One subsystem of AGORA 1.03 Porphyromonas uenonis DSM 23387, a genome-scale metabolic model of Porphyromonas uenonis DSM 23387: 3 reactions and 3 genes.

- Coproporphyrinogen III + 2 proton + O2 -> 2 carbon dioxide + 2 Water + Protoporphyrinogen IX in the cytosol. Coproporphyrinogen Oxidase (O2 Required) (EC 1.3.3.3), encoded by g.242244.CDS.947.
- 3 O2 + 2 Protoporphyrinogen IX -> 6 Water + 2 Protoporphyrin in the cytosol. protoporphyrin hydrolase, encoded by g.242244.CDS.1430.
- Fe2+ + Protoporphyrin -> 2 proton + Protoheme in the cytosol. Ferrochelatase, Cytosol, encoded by g.242244.CDS.1671.

Subsystem: Heme synthesis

■ Instructions for the task
From the top of the material above, print every line exactly, ending with the line that holds "- Coproporphyrinogen III".

■ Answer box
One subsystem of AGORA 1.03 Porphyromonas uenonis DSM 23387, a genome-scale metabolic model of Porphyromonas uenonis DSM 23387: 3 reactions and 3 genes.

- Coproporphyrinogen III + 2 proton + O2 -> 2 carbon dioxide + 2 Water + Protoporphyrinogen IX in the cytosol. Coproporphyrinogen Oxidase (O2 Required) (EC 1.3.3.3), encoded by g.242244.CDS.947.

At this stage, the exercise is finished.